Democratic Leaders Promise to Block National Right-to-Work (For Less) Bill
The Democrats’ top two congressional leaders have told the Teamsters that they will do everything possible to block a proposed so-called “national right to work” bill from passing the GOP-run Congress.
But while House Minority Leader Nancy Pelosi, D-Calif., made that pledge, she can do little to halt the legislation, authored by right-wing anti-worker and anti-Hispanic Rep. Peter King, R-Iowa.
The story is different with Senate Minority Leader Chuck Schumer, D-N.Y. Backed by his 46-member Democratic Caucus, plus two independents – Maine’s Angus King and Vermont’s Bernie Sanders – who usually support Democratic positions, Schumer controls enough votes to sustain a filibuster. They can thus talk RTW to death.

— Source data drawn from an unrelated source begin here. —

KBase model GCF_000190555.1: Streptomycin biosynthesis
Organism: Deinococcus proteolyticus MRP
5 reactions and 2 genes.
The model file names no subsystems; reactions are grouped by the subsystem or pathway that their identifiers have in BiGG, VMH, KEGG or MetaCyc.

- Glucose-1-phosphate + TTP ⇌ PPi + dTDPglucose in the cytosol. dTTP:alpha-D-glucose-1-phosphate thymidylyltransferase (EC 2.7.7.24), encoded by IO79_RS00260. KEGG R02328.
- dTDPglucose → H2O + dTDP-4-oxo-6-deoxy-D-glucose in the cytosol. dTDPglucose 4,6-hydro-lyase (EC 4.2.1.46), no gene assigned. KEGG R06513.
- dTDP-4-oxo-6-deoxy-D-glucose → dTDP-4-oxo-L-rhamnose in the cytosol. dTDP-4-dehydro-6-deoxy-D-glucose 3,5-epimerase (EC 5.1.3.13), no gene assigned. KEGG R06514.
- NADPH + H+ + dTDP-4-oxo-L-rhamnose → NADP + dTDP-rhamnose in the cytosol. dTDP-6-deoxy-L-mannose:NADP+ 4-oxidoreductase (EC 1.1.1.133), no gene assigned. KEGG R02777.
- H2O + Inositol 3-phosphate → Phosphate + L-Inositol in the cytosol. 1D-myo-Inositol 3-phosphate phosphohydrolase (EC 3.1.3.25), encoded by IO79_RS04925. KEGG R01187.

Right-to-work, which workers and their allies call “right to work for less,” has been a key business and right wing cause for more than 70 years, but now it’s only allowed state-by-state, under the 1947 Taft-Hartley Act, which emasculated U.S. labor law.
King wants to nationalize RTW. Other national Republicans agree. They would let non-union members covered by union contracts use union services – bargaining and grievances – without paying one red cent for them. That robs unions of needed money to defend all workers.

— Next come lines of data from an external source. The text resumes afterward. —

One subsystem of AGORA2 Staphylococcus aureus subsp aureus VRS4, a genome-scale metabolic model of Staphylococcus aureus subsp aureus VRS4, version 2.01: 5 reactions and 4 genes.

1. Propanoate:CoA ligase (AMP-forming) irreversible
   ATP + proton + Propionate → Propinol adenylate + Diphosphate  (cytosol)
   Genes: MQG_RS13675

2. Propinol Adenylate:Coa Ligase (AMP-Forming) Ec:6.2.1.17 Ec:6.2.1.1
   Propinol adenylate + Coenzyme A ⇌ AMP + proton + Propanoyl-CoA  (cytosol)
   Genes: MQG_RS13675

3. ATP:(R)-Glycerate 3-Phosphotransferase Ec:2.7.1.31
   ATP + D-glycerate → 3-Phospho-D-glycerate + ADP + proton  (cytosol)
   Genes: MQG_RS17235 or MQG_RS08905

4. Isocitrate:NADP+ Oxidoreductase (Decarboxylating) Ec:1.1.1.42
   Isocitrate + Nicotinamide adenine dinucleotide phosphate ⇌ oxalatosuccinate(3-) + proton + Nicotinamide adenine dinucleotide phosphate - reduced  (cytosol)
   Genes: MQG_RS13490

5. Oxalosuccinate:NADP+ Oxidoreductase (Decarboxylating) Ec:1.1.1.42
   oxalatosuccinate(3-) + proton → 2-Oxoglutarate + Carbon dioxide  (cytosol)
   Genes: MQG_RS13490

Subsystem: Unassigned
[Further reactions]
* Malonyl-[acp] methyl ester => 3-Ketoglutaryl-[acp] methyl ester. Malonyl-[acp] methyl ester + Malonyl-[acyl-carrier protein] <=> 3-Ketoglutaryl-[acp] methyl ester + CO2 + Acyl-carrier protein (R10115, EC 2.3.1.179). Catalysed by 3-oxoacyl-[acyl-carrier-protein] synthase II: fabF (IAE16_05325).
* Glutaryl-[acp] methyl ester => 3-Ketopimeloyl-[acp] methyl ester. Glutaryl-[acp] methyl ester + Malonyl-[acyl-carrier protein] <=> 3-Ketopimeloyl-[acp] methyl ester + CO2 + Acyl-carrier protein (R10119, EC 2.3.1.179). Catalysed by 3-oxoacyl-[acyl-carrier-protein] synthase II: fabF.
* 2,5-Diamino-6-(5-phospho-D-ribosylamino)pyrimidin-4(3H)-one => 5-Amino-6-(5'-phosphoribosylamino)uracil. 2,5-Diamino-6-(5-phospho-D-ribosylamino)pyrimidin-4(3H)-one + H2O <=> 5-Amino-6-(5'-phosphoribosylamino)uracil + Ammonia (R03459, EC 3.5.4.26). Catalysed by diaminohydroxyphosphoribosylaminopyrimidine deaminase / 5-amino-6-(5-phosphoribosylamino)uracil reductase: ribD (IAE16_04315).
* 5-Amino-6-(5'-phosphoribosylamino)uracil => 5-Amino-6-(5'-phospho-D-ribitylamino)uracil. 5-Amino-6-(5'-phospho-D-ribitylamino)uracil + NADP+ <=> 5-Amino-6-(5'-phosphoribosylamino)uracil + NADPH + H+ (R03458, EC 1.1.1.193). Catalysed by diaminohydroxyphosphoribosylaminopyrimidine deaminase / 5-amino-6-(5-phosphoribosylamino)uracil reductase: ribD.
* 5-Amino-6-(1-D-ribitylamino)uracil + L-3,4-Dihydroxybutan-2-one 4-phosphate => 6,7-Dimethyl-8-(D-ribityl)lumazine. 5-Amino-6-(1-D-ribitylamino)uracil + L-3,4-Dihydroxybutan-2-one 4-phosphate <=> 6,7-Dimethyl-8-(D-ribityl)lumazine + 2 H2O + Orthophosphate (R04457, EC 2.5.1.78). Catalysed by 6,7-dimethyl-8-ribityllumazine synthase: ribH (IAE16_03930).
* 4-Hydroxybenzoate + all-trans-Polyprenyl diphosphate => 4-Hydroxy-3-polyprenylbenzoate. all-trans-Polyprenyl diphosphate + 4-Hydroxybenzoate <=> 4-Hydroxy-3-polyprenylbenzoate + Diphosphate (R05000, EC 2.5.1.39). Catalysed by 4-hydroxybenzoate polyprenyltransferase: ubiA (IAE16_05360).
* Glycine => Iminoglycine. Glycine + Oxygen <=> Iminoglycine + Hydrogen peroxide (R07463, EC 1.4.3.19). Catalysed by glycine oxidase: thiO (IAE16_00970).
* 6-(Hydroxymethyl)-7,8-dihydropterin => Dihydropteroate. 6-(Hydroxymethyl)-7,8-dihydropterin + 4-Aminobenzoate <=> Dihydropteroate + H2O (R03066, EC 2.5.1.15). Catalysed by dihydropteroate synthase: folP (IAE16_06170).
* 6-Hydroxymethyl-7,8-dihydropterin diphosphate => Dihydropteroate. 6-Hydroxymethyl-7,8-dihydropterin diphosphate + 4-Aminobenzoate <=> Diphosphate + Dihydropteroate (R03067, EC 2.5.1.15). Catalysed by dihydropteroate synthase: folP.
* D-Glucose 1-phosphate => UDP-glucose. UTP + D-Glucose 1-phosphate <=> Diphosphate + UDP-glucose (R00289, EC 2.7.7.9). Catalysed by UTP--glucose-1-phosphate uridylyltransferase: galU (IAE16_06330).
* O-Phospho-4-hydroxy-L-threonine => 2-Amino-3-oxo-4-phosphonooxybutyrate. O-Phospho-4-hydroxy-L-threonine + NAD+ <=> 2-Amino-3-oxo-4-phosphonooxybutyrate + NADH + H+ (R05681, EC 1.1.1.262). Catalysed by 4-hydroxythreonine-4-phosphate dehydrogenase: pdxA (IAE16_06115).
* 2-Amino-3-oxo-4-phosphonooxybutyrate => 3-Amino-2-oxopropyl phosphate. 2-Amino-3-oxo-4-phosphonooxybutyrate <=> 3-Amino-2-oxopropyl phosphate + CO2 (R07406, EC 1.1.1.262). Catalysed by 4-hydroxythreonine-4-phosphate dehydrogenase: pdxA.
* 3-Amino-2-oxopropyl phosphate => Pyridoxine phosphate. 3-Amino-2-oxopropyl phosphate + 1-Deoxy-D-xylulose 5-phosphate <=> Pyridoxine phosphate + Orthophosphate + 2 H2O (R05838, EC 2.6.99.2). Catalysed by pyridoxine 5-phosphate synthase: pdxJ (IAE16_05925).
* Pantetheine 4'-phosphate => Dephospho-CoA. ATP + Pantetheine 4'-phosphate <=> Diphosphate + Dephospho-CoA (R03035, EC 2.7.7.3). Catalysed by pantetheine-phosphate adenylyltransferase: coaD (IAE16_07560).
* L-Glutamine => Carbamoyl phosphate. 2 ATP + L-Glutamine + HCO3- + H2O <=> 2 ADP + Orthophosphate + L-Glutamate + Carbamoyl phosphate (R00575, EC 6.3.5.5). Catalysed by carbamoyl-phosphate synthase large subunit: carB (IAE16_04980), carB (IAE16_07970); carbamoyl-phosphate synthase small subunit: carA (IAE16_02075).
* (S)-Dihydroorotate => Orotate. (S)-Dihydroorotate + NAD+ <=> Orotate + H+ + NADH (R01869, EC 1.3.1.14). Catalysed by dihydroorotate dehydrogenase electron transfer subunit: IAE16_00170.
* Orotate + 5-Phospho-alpha-D-ribose 1-diphosphate => Orotidine 5'-phosphate. Orotidine 5'-phosphate + Diphosphate <=> Orotate + 5-Phospho-alpha-D-ribose 1-diphosphate (R01870, EC 2.4.2.10). Catalysed by orotate phosphoribosyltransferase: pyrE (IAE16_05290).
* Orotidine 5'-phosphate => UMP. Orotidine 5'-phosphate <=> UMP + CO2 (R00965, EC 4.1.1.23). Catalysed by orotidine-5'-phosphate decarboxylase: pyrF (IAE16_07300).
* 3-[(1-Carboxyvinyl)oxy]benzoate => 6-Amino-6-deoxyfutalosine. S-Adenosyl-L-methionine + 3-[(1-Carboxyvinyl)oxy]benzoate + H2O <=> 6-Amino-6-deoxyfutalosine + L-Methionine + HCO3- (R10667, EC 2.5.1.120). Catalysed by aminodeoxyfutalosine synthase: mqnE (IAE16_07690).
* Dehypoxanthine futalosine => Cyclic dehypoxanthine futalosine. Dehypoxanthine futalosine + S-Adenosyl-L-methionine <=> Cyclic dehypoxanthine futalosine + 5'-Deoxyadenosine + L-Methionine (R08588, EC 1.21.98.1). Catalysed by cyclic dehypoxanthinyl futalosine synthase: mqnC (IAE16_06290).
* GTP => (8S)-3',8-Cyclo-7,8-dihydroguanosine 5'-triphosphate. GTP + S-Adenosyl-L-methionine + Reduced acceptor <=> (8S)-3',8-Cyclo-7,8-dihydroguanosine 5'-triphosphate + 5'-Deoxyadenosine + L-Methionine + Acceptor (R09394, EC 4.1.99.22). Catalysed by GTP 3',8-cyclase: moaA (IAE16_04925).
* (8S)-3',8-Cyclo-7,8-dihydroguanosine 5'-triphosphate => Precursor Z. (8S)-3',8-Cyclo-7,8-dihydroguanosine 5'-triphosphate + H2O <=> Precursor Z + Diphosphate (R11372, EC 4.6.1.17). Catalysed by cyclic pyranopterin monophosphate synthase: moaC (IAE16_05730).
* Molybdopterin => Adenylated molybdopterin. ATP + Molybdopterin <=> Diphosphate + Adenylated molybdopterin (R09726, EC 2.7.7.75). Catalysed by molybdopterin adenylyltransferase: mog (IAE16_04670).
* 8-Amino-7-(carboxyamino)nonanoate => Dethiobiotin. 8-Amino-7-(carboxyamino)nonanoate + ATP <=> Dethiobiotin + ADP + Orthophosphate (R12934, EC 6.3.3.3). Catalysed by dethiobiotin synthetase: bioD.
* 5,10-Methylenetetrahydrofolate <=> 5,10-Methenyltetrahydrofolate. 5,10-Methylenetetrahydrofolate + NADP+ <=> 5,10-Methenyltetrahydrofolate + NADPH (R01220, EC 1.5.1.5). Catalysed by methylenetetrahydrofolate dehydrogenase (NADP+) / methenyltetrahydrofolate cyclohydrolase: folD (IAE16_04140).
* 5,10-Methenyltetrahydrofolate <=> 10-Formyltetrahydrofolate. 5,10-Methenyltetrahydrofolate + H2O <=> 10-Formyltetrahydrofolate + H+ (R01655, EC 3.5.4.9). Catalysed by methylenetetrahydrofolate dehydrogenase (NADP+) / methenyltetrahydrofolate cyclohydrolase: folD.
* Heme => Heme O. Heme + H2O + trans,trans-Farnesyl diphosphate <=> Heme O + Diphosphate (R07411, EC 2.5.1.141). Catalysed by heme o synthase: cyoE (IAE16_06320).
* GTP => 7,8-Dihydroneopterin 3'-triphosphate. GTP + H2O <=> 7,8-Dihydroneopterin 3'-triphosphate + Formate (R00424, EC 3.5.4.16). Catalysed by GTP cyclohydrolase IA: folE (IAE16_06195).
* 4-Methyl-5-(2-phosphooxyethyl)thiazole + 4-Amino-5-hydroxymethyl-2-methylpyrimidine diphosphate => Thiamin monophosphate. 4-Amino-5-hydroxymethyl-2-methylpyrimidine diphosphate + 4-Methyl-5-(2-phosphooxyethyl)thiazole <=> Diphosphate + Thiamin monophosphate (R03223, EC 2.5.1.3). Catalysed by thiamine-phosphate pyrophosphorylase: thiE.
* L-Cysteine => [Enzyme]-S-sulfanylcysteine. [Enzyme]-cysteine + L-Cysteine <=> [Enzyme]-S-sulfanylcysteine + L-Alanine (R07460, EC 2.8.1.7). Catalysed by cysteine desulfurase: IAE16_03245.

Schumer and Pelosi both told the Teamsters’ legislative and political coordinators, meeting in D.C. in June, that it was “a top priority of theirs to make sure so-called RTW doesn’t progress in Congress,” the union reported.
“I have union in my blood. We all know the middle class is declining,” Schumer said. “As long as I’m a leader in the Senate, they will not pass a national right-to-work law.”
Pelosi added that “The labor movement our country must not only survive, it must grow. We have to not only resist, but push back.”
The coordinators spent their time lobbying lawmakers on several issues. Besides opposing RTW, they advocated restricting unsafe and polluting Mexican trucks and ill-trained and ill-rested Mexican drivers to within 20 miles of the U.S.-Mexico border under any “new NAFTA,” reform of multi-employer pension funding, collective bargaining rights and fair trade.
Those issues, particularly pensions and NAFTA, particularly resonated with lawmakers, the union said. Rep. Peter DeFazio, D-Ore., told the coordinators that without the Mexican truck restrictions, any “new NAFTA” would fail because the GOP Trump administration would need some Democratic votes to pass it – and wouldn’t get them.
And Teamsters Joint Council 32 Political Director Edward Reynoso told the union his group stressed that message in meetings with Minnesota lawmakers, notably Rep. Rock Nolan, DFL-Minn., a former Teamster. “When it comes to the issues, they (legislators) need to hear from the local people,” Reynoso said.